Oct 16, 2025

Public workspaceMitochondrial ROS Analysis

Science Advances
DOI
https://dx.doi.org/10.17504/protocols.io.rm7vz9x98gx1/v1
  • Szu-Chi Liao1,
  • Ken Nakamura1
  • 1Gladstone Institutes
Szu-Chi Liao
Icon indicating open access to content
QR code linking to this content
DOI: https://dx.doi.org/10.17504/protocols.io.rm7vz9x98gx1/v1
External link: https://doi.org/10.1126/sciadv.adu0726
Protocol CitationSzu-Chi Liao, Ken Nakamura 2025. Mitochondrial ROS Analysis. protocols.io https://dx.doi.org/10.17504/protocols.io.rm7vz9x98gx1/v1
Manuscript citation:
Liao S, Kano K, Phanse S, Nguyen M, Margolis E, Fu Y, Meng JX, Moutaoufik MT, Chatterton Z, Saccon T, Broderick K, Aoki H, Simms J, Suteja FX, Sei Y, Huang EJ, McAvoy K, Manfredi G, Halliday G, Babu M, Nakamura K CHCHD2 mutant mice link mitochondrial deficits to PD pathophysiology. Science Advances 11(46). doi: 10.1126/sciadv.adu0726
License: This is an open access protocol distributed under the terms of the Creative Commons Attribution License,  which permits unrestricted use, distribution, and reproduction in any medium, provided the original author and source are credited
Protocol status: Working
We use this protocol and it's working
Created: August 19, 2025
Last Modified: October 16, 2025
Protocol Integer ID: 225026
Keywords: ASAPCRN, mitochondrial ros analysis this protocol, mitochondrial ros analysis, levels in isolated mitochondria, mitochondria, isolated mitochondria, ro, h2o2
Abstract
This protocol is used to measure ROS (H2O2) levels in isolated mitochondria.
Materials
- Amplex Red Hydrogen Peroxide/Peroxidase Assay Kit (Invitrogen A22188)

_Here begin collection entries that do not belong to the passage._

NAD+ nucleosidase activity, cyclic ADP-ribose generating
Drosophila melanogaster, Gene Ontology annotations

Catalysis of the reaction: NAD+ + H2O = ADP-D-ribose + nicotinamide + H+, in a two step reaction: first an ADP-ribosyl cyclase reaction to synthesise cyclic ADP-ribose, followed by a cyclic ADP-ribose hydrolase reaction to generate (linear) ADP-ribose.

Identifier: GO:0061809
Synonyms: ADP-ribosyl cyclase/cyclic ADP-ribose hydrolase
Parent terms: is a hydrolase activity, hydrolyzing N-glycosyl compounds
Aspect: molecular function
Evidence codes: IDA direct assay; IEA electronic annotation

Genes annotated directly (1):
- Sarm (Sterile alpha and Armadillo motif): enables, IDA PMID:28334607; IDA PMID:31439792; IDA PMID:35737728; IDA PMID:36476387; 1 more
# allergic disease

Organism: Xenopus tropicalis
Source: Alliance of Genome Resources disease annotations
Further genes annotated only to more specific terms: 424
Evidence codes: IEA electronic annotation

An immune system disease that is an exaggerated immune response to allergens, such as insect venom, dust mites, pollen, pet dander, drugs or some foods.

Associated genes (81):
- ace (angiotensin I converting enzyme): implicated via orthology, IEA based on ACE (Hsa)
- adrb1 (adrenoceptor beta 1): implicated via orthology, IEA based on Adrb1 (Rno)
- agt (angiotensinogen): implicated via orthology, IEA based on AGT (Hsa) | marker via orthology, IEA based on AGT (Hsa)
- akr1b1 (aldo-keto reductase family 1, member B1 (aldose reductase)): implicated via orthology, IEA based on Akr1b1 (Rno)
- arg1 (arginase 1): implicated via orthology, IEA based on ARG1 (Hsa)
- arg2 (arginase 2): implicated via orthology, IEA based on ARG2 (Hsa)
- arhgap28 (Rho GTPase activating protein 28): implicated via orthology, IEA based on ARHGAP28 (Hsa)
- azgp1 (provisional) (alpha-2-glycoprotein 1, zinc-binding (provisional)): implicated via orthology, IEA based on RT1-A1 (Rno)
- btk (Bruton tyrosine kinase): implicated via orthology, IEA based on Btk (Rno)
- ccl5 (chemokine (C-C motif) ligand 5): marker via orthology, IEA based on Ccl5 (Rno)
- ccr2 (chemokine (C-C motif) receptor 2): implicated via orthology, IEA based on CCR1 (Hsa)
- cd14 (CD14 molecule): implicated via orthology, IEA based on CD14 (Hsa)
- cdhr3 (cadherin related family member 3): implicated via orthology, IEA based on CDHR3 (Hsa)
- col6a6 (collagen, type VI, alpha 6): implicated via orthology, IEA based on COL6A5 (Hsa)
- ctsg (cathepsin G): marker via orthology, IEA based on CMA1 (Hsa)
- ctss (cathepsin S): implicated via orthology, IEA based on CTSS (Hsa)
- cxcr3.2 (C-X-C motif chemokine receptor 3 gene 2): implicated via orthology, IEA based on Cxcr3 (Rno)
- cysltr1 (cysteinyl leukotriene receptor 1): implicated via orthology, IEA based on CYSLTR1 (Hsa)
- dennd1b (DENN/MADD domain containing 1B): implicated via orthology, IEA based on DENND1B (Hsa)
- dhodh (dihydroorotate dehydrogenase (quinone)): implicated via orthology, IEA based on Dhodh (Rno)
- egfr (epidermal growth factor receptor): implicated via orthology, IEA based on EGFR (Hsa)
- fcgr1 (Fc receptor, IgG, high affinity I): implicated via orthology, IEA based on FCGR2A (Hsa)
- fcrla (high affinity immunoglobulin gamma Fc receptor I): implicated via orthology, IEA based on FCGR2A (Hsa)
- fcrlb (Fc receptor like B): implicated via orthology, IEA based on FCGR2A (Hsa)
- fgf2 (fibroblast growth factor 2): implicated via orthology, IEA based on FGF2 (Hsa)
- gata3 (GATA binding protein 3): marker via orthology, IEA based on Gata3 (Rno)
- gstm1 (glutathione S-transferase mu 1): implicated via orthology, IEA based on GSTM1 (Hsa)
- ins (insulin): implicated via orthology, IEA based on INS (Hsa)
- kif3a (kinesin family member 3A): implicated via orthology, IEA based on KIF3A (Hsa)
- LOC100490385 (glutathione S-transferase P 1): implicated via orthology, IEA based on GSTP1 (Hsa)
- LOC100490728 (major histocompatibility complex class I-related gene protein-like): implicated via orthology, IEA based on RT1-A1 (Rno)
- LOC100494132 (Fc receptor-like protein 6): implicated via orthology, IEA based on FCGR2A (Hsa)
- LOC100494460 (Fc receptor-like protein 2): implicated via orthology, IEA based on FCGR2A (Hsa)
- LOC100494615 (ovomucoid): implicated via orthology, IEA based on SPINK5 (Hsa)
- LOC100494743 (intercellular adhesion molecule 5): marker via orthology, IEA based on ICAM1 (Hsa)
- LOC100494903 (intercellular adhesion molecule 5): marker via orthology, IEA based on ICAM1 (Hsa)
- LOC101730710 (glutathione S-transferase P 1): implicated via orthology, IEA based on GSTP1 (Hsa)
- LOC116406858 (high affinity immunoglobulin gamma Fc receptor I-like): implicated via orthology, IEA based on FCGR2A (Hsa), FCGR3A (Hsa); IEA based on FCGR2A (Hsa)
- LOC116406860 (Fc receptor-like protein 3): implicated via orthology, IEA based on FCGR2A (Hsa), FCGR3A (Hsa); IEA based on FCGR2A (Hsa)
- lta (lymphotoxin alpha): implicated via orthology, IEA based on LTA (Hsa)
- ltc4s (leukotriene C4 synthase, gene 1): implicated via orthology, IEA based on LTC4S (Hsa)
- ltc4s.2 (leukotriene C4 synthase, gene 2): implicated via orthology, IEA based on LTC4S (Hsa)
- mhc1-uaa (major histocompatibility complex, class I, UA alpha chain): implicated via orthology, IEA based on RT1-A1 (Rno)
- mhc1-uba1.2 (major histocompatibility complex, class 1, UB alpha chain, subfamily 1, member 2): implicated via orthology, IEA based on RT1-A1 (Rno)
- mhc1-uba12 (major histocompatibility complex, class 1, UB alpha chain, subfamily 12): implicated via orthology, IEA based on RT1-A1 (Rno)
- mhc1-uba13 (major histocompatibility complex, class 1, UB alpha chain, subfamily 13, member 1): implicated via orthology, IEA based on RT1-A1 (Rno)
- mhc1-uba13.3 (major histocompatibility complex, class 1, UB alpha chain, subfamily 13, member 3): implicated via orthology, IEA based on RT1-A1 (Rno)
- mhc1-uba13.4 (major histocompatibility complex, class 1, UB alpha chain, subfamily 13, member 4): implicated via orthology, IEA based on RT1-A1 (Rno)
- mhc1-uba15 (major histocompatibility complex, class 1, UB alpha chain, subfamily 15): implicated via orthology, IEA based on RT1-A1 (Rno)
- mhc1-uba16 (major histocompatibility complex, class 1, UB alpha chain, subfamily 16, member 1): implicated via orthology, IEA based on RT1-A1 (Rno)
- mhc1-uba16.2 (major histocompatibility complex, class 1, UB alpha chain, subfamily 16 member 2): implicated via orthology, IEA based on RT1-A1 (Rno)
- mhc1-uba16.3 (major histocompatibility complex, class 1, UB alpha chain, subfamily 16, member 3): implicated via orthology, IEA based on RT1-A1 (Rno)
- mhc1-uba2.2 (major histocompatibility complex, class 1, UB alpha chain, subfamily 2, member 2): implicated via orthology, IEA based on RT1-A1 (Rno)
- mhc1-uba4 (major histocompatibility complex, class 1, UB alpha chain, subfamily 4): implicated via orthology, IEA based on RT1-A1 (Rno)
- mhc1-uba5 (major histocompatibility complex, class 1, UB alpha chain, subfamily 5): implicated via orthology, IEA based on RT1-A1 (Rno)
- mhc1-uba6 (major histocompatibility complex, class 1, UB alpha chain, subfamily 6, member 1): implicated via orthology, IEA based on RT1-A1 (Rno)
- mhc1-uba7.2 (major histocompatibility complex, class 1, UB alpha chain, subfamily 7, member 2): implicated via orthology, IEA based on RT1-A1 (Rno)
- mhc1-uba7.3 (major histocompatibility complex, class 1, UB alpha chain, subfamily 7, member 3): implicated via orthology, IEA based on RT1-A1 (Rno)
- mhc1-uba7.4 (major histocompatibility complex, class 1, UB alpha chain, subfamily 7, member 4): implicated via orthology, IEA based on RT1-A1 (Rno)
- mhc1-uba7.5 (major histocompatibility complex, class 1, UB alpha chain, subfamily 7, member 5): implicated via orthology, IEA based on RT1-A1 (Rno)
- mhc1-uba7.6 (major histocompatibility complex, class 1, UB alpha chain, subfamily 7, member 6): implicated via orthology, IEA based on RT1-A1 (Rno)
- mhc1-uca (major histocompatibility complex, class 1, UC alpha chain): implicated via orthology, IEA based on RT1-A1 (Rno)
- mhc1-uda (major histocompatibility complex, class 1, UD alpha chain): implicated via orthology, IEA based on RT1-A1 (Rno)
- mhc2-daa (major histocompatibility complex, class II, DA alpha): implicated via orthology, IEA based on HLA-DQA1 (Hsa); IEA based on HLA-DQA1 (Hsa), HLA-DRA (Hsa), RT1-Ba (Rno)
- mhc2-dab (major histocompatibility complex, class II, DA beta): implicated via orthology, IEA based on HLA-DQB1 (Hsa), HLA-DRB1 (Hsa); IEA based on HLA-DQB1 (Hsa), HLA-DRB1 (Hsa), RT1-Bb (Rno)
- mif (macrophage migration inhibitory factor): implicated via orthology, IEA based on MIF (Hsa)
- mr1l (major histocompatibility complex, class I-related like): implicated via orthology, IEA based on RT1-A1 (Rno)
- ms4a1 (membrane spanning 4-domains A1): implicated via orthology, IEA based on MS4A2 (Hsa)
- nos2 (nitric oxide synthase 2): implicated via orthology, IEA based on NOS2 (Hsa)
- npsr1 (neuropeptide S receptor 1): implicated via orthology, IEA based on NPSR1 (Hsa)
- ptgs1 (prostaglandin-endoperoxide synthase 1): implicated via orthology, IEA based on Ptgs1 (Rno)
- ptgs2 (prostaglandin-endoperoxide synthase 2): implicated via orthology, IEA based on Ptgs2 (Rno)
- ptprd (protein tyrosine phosphatase receptor type D): implicated via orthology, IEA based on PTPRD (Hsa)
- rcbtb1 (regulator of chromosome condensation (RCC1) and BTB (POZ) domain containing protein 1): implicated via orthology, IEA based on RCBTB1 (Hsa)
- rora (RAR related orphan receptor A): implicated via orthology, IEA based on RORA (Hsa)
- sell (selectin L): implicated via orthology, IEA based on SELP (Hsa)
- selp (selectin P): implicated via orthology, IEA based on SELP (Hsa)
- tap1 (transporter 1, ATP-binding cassette, sub-family B (MDR/TAP)): implicated via orthology, IEA based on TAP1 (Hsa)
- vcam1 (vascular cell adhesion molecule 1): implicated via orthology, IEA based on Vcam1 (Rno)
- XB5960289 (provisional ortholog of Fc receptor like 4): implicated via orthology, IEA based on FCGR2A (Hsa)
- xpc (xeroderma pigmentosum, complementation group C): implicated via orthology, IEA based on XPC (Hsa)

Identifier: DOID:1205
Synonyms: allergic hypersensitivity disease; allergic reaction; allergic reactions; allergies; allergy; atopy
Parent terms: is a immune system disease
Child terms with annotated genes: erythema multiforme (39); drug allergy (78); gastrointestinal allergy (1); latex allergy (1); Sweet syndrome (2); extrinsic asthma (35); pleural tuberculosis (9); aspergillosis (32); hypersensitivity reaction type III disease (22); Delayed Hypersensitivity (98); Immediate Hypersensitivity (470)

- Mitochondrial respiration buffer
- Respiratory substrate solution
Troubleshooting
Reagent Preparation
Prepare mitochondrial respiration buffer (100 mL; 120 mM KCl, 5 mM KH2PO4, 10 mM HEPES, 2 mM MgCl2, 1 mM EGTA).
  • 894.6 mg KCl
  • 68.0 mg KH2PO4
  • 238.8 mg HEPES
  • 19.0 mg MgCl2
  • 38.0 mg EGTA
  • pH 7.2 (adjusted with KOH)
Prepare 10 mM Amplex Red reagent stock solution.
Warm up Amplex Red reagent (blue cap) and DMSO (green cap) at RT.

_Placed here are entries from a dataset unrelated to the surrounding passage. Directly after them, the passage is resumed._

Organism: Bos taurus
Source: Gene Ontology annotations
Aspect: biological process
Evidence codes: IEA electronic annotation

Genes annotated directly (2):
- HELLS (helicase, lymphoid specific): involved in, IEA
- CD70 (CD70 molecule): involved in, IEA

Further genes annotated to more specific terms (19):
CD180, CD19, CD40LG, CD79A, CTPS1, ELF4, EMP2, FKBP1A, FKBP1B, GJA1, HMGB1, ICAM3, MEF2C, MSN, NFKBIZ, PTPRC, RASGRP1, TNFSF18, VAV1

GO term: lymphocyte proliferation
The expansion of a lymphocyte population by cell division.
Identifier: GO:0046651
Parent terms: is a mononuclear cell proliferation; is a lymphocyte activation
Child terms with annotated genes: natural killer cell proliferation (2); T cell proliferation (10); B cell proliferation (12)
TG(18:2(9Z,12Z)/18:3(6Z,9Z,12Z)/22:5(4Z,7Z,10Z,13Z,16Z))
Homo sapiens, Harmonizome dataset HMDB Metabolites of Enzymes

Link: http://www.hmdb.ca/metabolites/HMDB52643
Set type: metabolite
Association: protein-metabolite associations by manual literature curation
Measurement: association by literature curation

Genes (34):
APOA1, APOA4, APOA5, APOB, APOC3, APOE, CD36, CEL, CES1, CETP, CPT1A, CPT1B, CPT2, DGAT1, DGAT2, LIPA, LIPC, LIPE, LIPF, LIPG, LPL, MGLL, MOGAT1, MOGAT2, MOGAT3,
MTTP, P4HB, PLB1, PNLIP, PNLIPRP1, PNLIPRP2, PNPLA3, PNPLA4, SLC27A1
microRNA set: NONHSAG000932
Species: Homo sapiens
Database: miEAA, NPInter mature

microRNAs (54):
hsa-miR-129-5p, hsa-miR-1306-3p, hsa-miR-130a-3p, hsa-miR-130b-3p, hsa-miR-135b-5p, hsa-miR-138-2-3p, hsa-miR-140-3p, hsa-miR-155-3p, hsa-miR-16-1-3p, hsa-miR-187-3p, hsa-miR-192-3p, hsa-miR-193b-3p, hsa-miR-199a-5p, hsa-miR-199b-5p, hsa-miR-19b-1-5p, hsa-miR-204-3p, hsa-miR-205-5p, hsa-miR-212-5p, hsa-miR-214-5p, hsa-miR-215-5p, hsa-miR-217-5p, hsa-miR-218-1-3p, hsa-miR-223-3p, hsa-miR-224-5p, hsa-miR-28-3p,
hsa-miR-301a-3p, hsa-miR-301b-3p, hsa-miR-3118, hsa-miR-3139, hsa-miR-324-3p, hsa-miR-328-3p, hsa-miR-33a-3p, hsa-miR-33b-3p, hsa-miR-3529-5p, hsa-miR-3666, hsa-miR-379-3p, hsa-miR-382-5p, hsa-miR-384, hsa-miR-4295, hsa-miR-4458, hsa-miR-4500, hsa-miR-450a-1-3p, hsa-miR-452-3p, hsa-miR-454-3p, hsa-miR-455-3p, hsa-miR-4676-3p, hsa-miR-486-3p, hsa-miR-488-3p, hsa-miR-493-5p, hsa-miR-665,
hsa-miR-6893-3p, hsa-miR-708-3p, hsa-miR-877-3p, hsa-miR-892c-3p
# circadian regulation of gene expression

Organism: Rattus norvegicus
Source: Gene Ontology annotations
Aspect: biological process
Evidence codes: IBA biological aspect of ancestor; IDA direct assay; IEA electronic annotation; IEP expression pattern; ISO sequence orthology; ISS sequence or structural similarity

Any process that modulates the frequency, rate or extent of gene expression such that an expression pattern recurs with a regularity of approximately 24 hours.

Genes annotated directly (14):
- Hnf1b (HNF1 homeobox B): involved in, IDA PMID:9545279
- Per3 (period circadian regulator 3): involved in, IBA
- Bhlhe41 (basic helix-loop-helix family, member e41): involved in, IBA; ISO
- Rbm4 (RNA binding motif protein 4): acts upstream of or within, ISO | involved in, IEA
- Cartpt (CART prepropeptide): involved in, IDA PMID:15680948
- Nrip1 (nuclear receptor interacting protein 1): involved in, IBA; ISO
- LOC134478873 (serine/threonine-protein phosphatase PP1-beta catalytic subunit-like): involved in, IBA
- Ciart (circadian associated repressor of transcription): involved in, IEA; IBA; ISO
- Clock (clock circadian regulator): involved in, IEA; ISS; IBA; ISO
- Hdac3 (histone deacetylase 3): acts upstream of or within, ISO | involved in, ISS; ISO
- Adk (adenosine kinase): involved in, IEP PMID:12675911
- Rai1 (retinoic acid induced 1): involved in, IBA; IEA; ISO
- Pasd1 (PAS domain containing repressor 1): involved in, IEA; IBA
- Nr0b2 (nuclear receptor subfamily 0, group B, member 2): involved in, ISS; IBA; IEA; ISO

Genes annotated directly: involved in, ISS; ISO (16):
- Ahr (aryl hydrocarbon receptor)
- Bmal1 (basic helix-loop-helix ARNT like 1)
- Csnk1d (casein kinase 1, delta)
- Egr1 (early growth response 1)
- Gfpt1 (glutamine fructose-6-phosphate transaminase 1)
- Huwe1 (HECT, UBA and WWE domain containing E3 ubiquitin protein ligase 1)
- Id2 (inhibitor of DNA binding 2)
- Kdm8 (lysine demethylase 8)
- Mta1 (metastasis associated 1)
- Mybbp1a (MYB binding protein 1a)
- Nampt (nicotinamide phosphoribosyltransferase)
- Ncoa2 (nuclear receptor coactivator 2)
- Ngfr (nerve growth factor receptor)
- Nr1d1 (nuclear receptor subfamily 1, group D, member 1)
- Ogt (O-linked N-acetylglucosamine (GlcNAc) transferase)
- Ppargc1a (PPARG coactivator 1 alpha)

Genes annotated directly: involved in, IEA; ISO (10):
- Bmal2 (basic helix-loop-helix ARNT like 2)
- Kdm2a (lysine demethylase 2A)
- Kdm5a (lysine demethylase 5A)
- Kmt2a (lysine methyltransferase 2A)
- Mycbp2 (MYC binding protein 2)
- Npas2 (neuronal PAS domain protein 2)
- Nudt12 (nudix hydrolase 12)
- Pml (PML nuclear body scaffold)
- Relb (RELB proto-oncogene, NF-kB subunit)
- Sirt6 (sirtuin 6)

Genes annotated directly: involved in, ISO (9):
- Crem (cAMP responsive element modulator)
- Csnk1e (casein kinase 1, epsilon)
- Hdac2 (histone deacetylase 2)
- Hnrnpu (heterogeneous nuclear ribonucleoprotein U)
- Prmt5 (protein arginine methyltransferase 5)
- Rora (RAR-related orphan receptor A)
- Rorc (RAR-related orphan receptor C)
- Sirt1 (sirtuin 1)
- Zfhx3 (zinc finger homeobox 3)

Genes annotated directly: involved in, ISS; IEA; ISO (13):
Atf4, Cavin3, Hdac1, Lgr4, Maged1, Mc3r, Noct, Ppara, Ppp1ca, Ppp1cc, Rbm4b, Top1, Usp2

Genes annotated directly: acts upstream of or within, ISO (5):
- Zpbp2 (zona pellucida binding protein 2)
- Prkg2 (protein kinase cGMP-dependent 2)
- Drd3 (dopamine receptor D3)
- Ncor1 (nuclear receptor co-repressor 1)
- Drd2 (dopamine receptor D2)

Genes annotated directly: involved in, ISS; IBA; ISO (6):
Cry1, Cry2, Per2, Ppp1cb, Bhlhe40, Per1

Identifier: GO:0032922
Parent terms: is a circadian rhythm; is a regulation of gene expression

Immediately before use, add 60 μL of DMSO into a vial of Amplex Red (each vial of Amplex Red is sufficient for 100 assays of 100 μL).
Prepare 1X reaction buffer by diluting 4 mL of 5X reaction buffer (white cap) with 16 mL of deionized water.
Make 10 U/mL horseradish peroxidase (HRP) stock solution.
Reconstitute a vial of HRP (yellow cap) with 1 mL of 1X reaction buffer.
After the assay, aliquot unused HRP stock solution into single-use tubes and store at -20.
Prepare 20 mM hydrogen peroxide (H2O2) working solution.
Immediately before use, dilute the ~3% (0.88 M) H2O2 (red cap) into appropriate volume of 1X reaction buffer to make a 20 mM working solution; exact concentration is on the label.
Prepare respiratory substrate solution (10 mL; 50 mM pyruvate and 25 mM malate).
  • 55.0 mg pyruvate
  • 33.5 mg malate
  • 10 mL of mitochondrial respiration buffer
Measure H2O2 level
Dilute 30 µg crude mitochondrial preps to 40 µL with mitochondrial respiration buffer.
Prepare positive (10, 5, 2, 1 and 0.5 µM H2O2) and negative (1X mitochondrial respiration buffer) controls.
Load samples (40 µL/well).
Prepare a working solution of 100 µM Amplex Red reagent and 0.2 U/mL HRP by mixing the following:
  • 50 µL of 10 mM Amplex Red reagent stock solution
  • 100 µL of 10 U/mL HRP stock solution
  • 4.85 mL of 1X reaction buffer
Add 50 µL of the working solution into each well.
Record fluorescence emission at 590 nm (excitation at 560 nm) for 8 min.
Add 10 µL of respiratory substrate into each well; final concentration is 5 mM pyruvate and 2.5 mM malate.
Record fluorescence emission at 590 nm (excitation at 560 nm) for 45 min.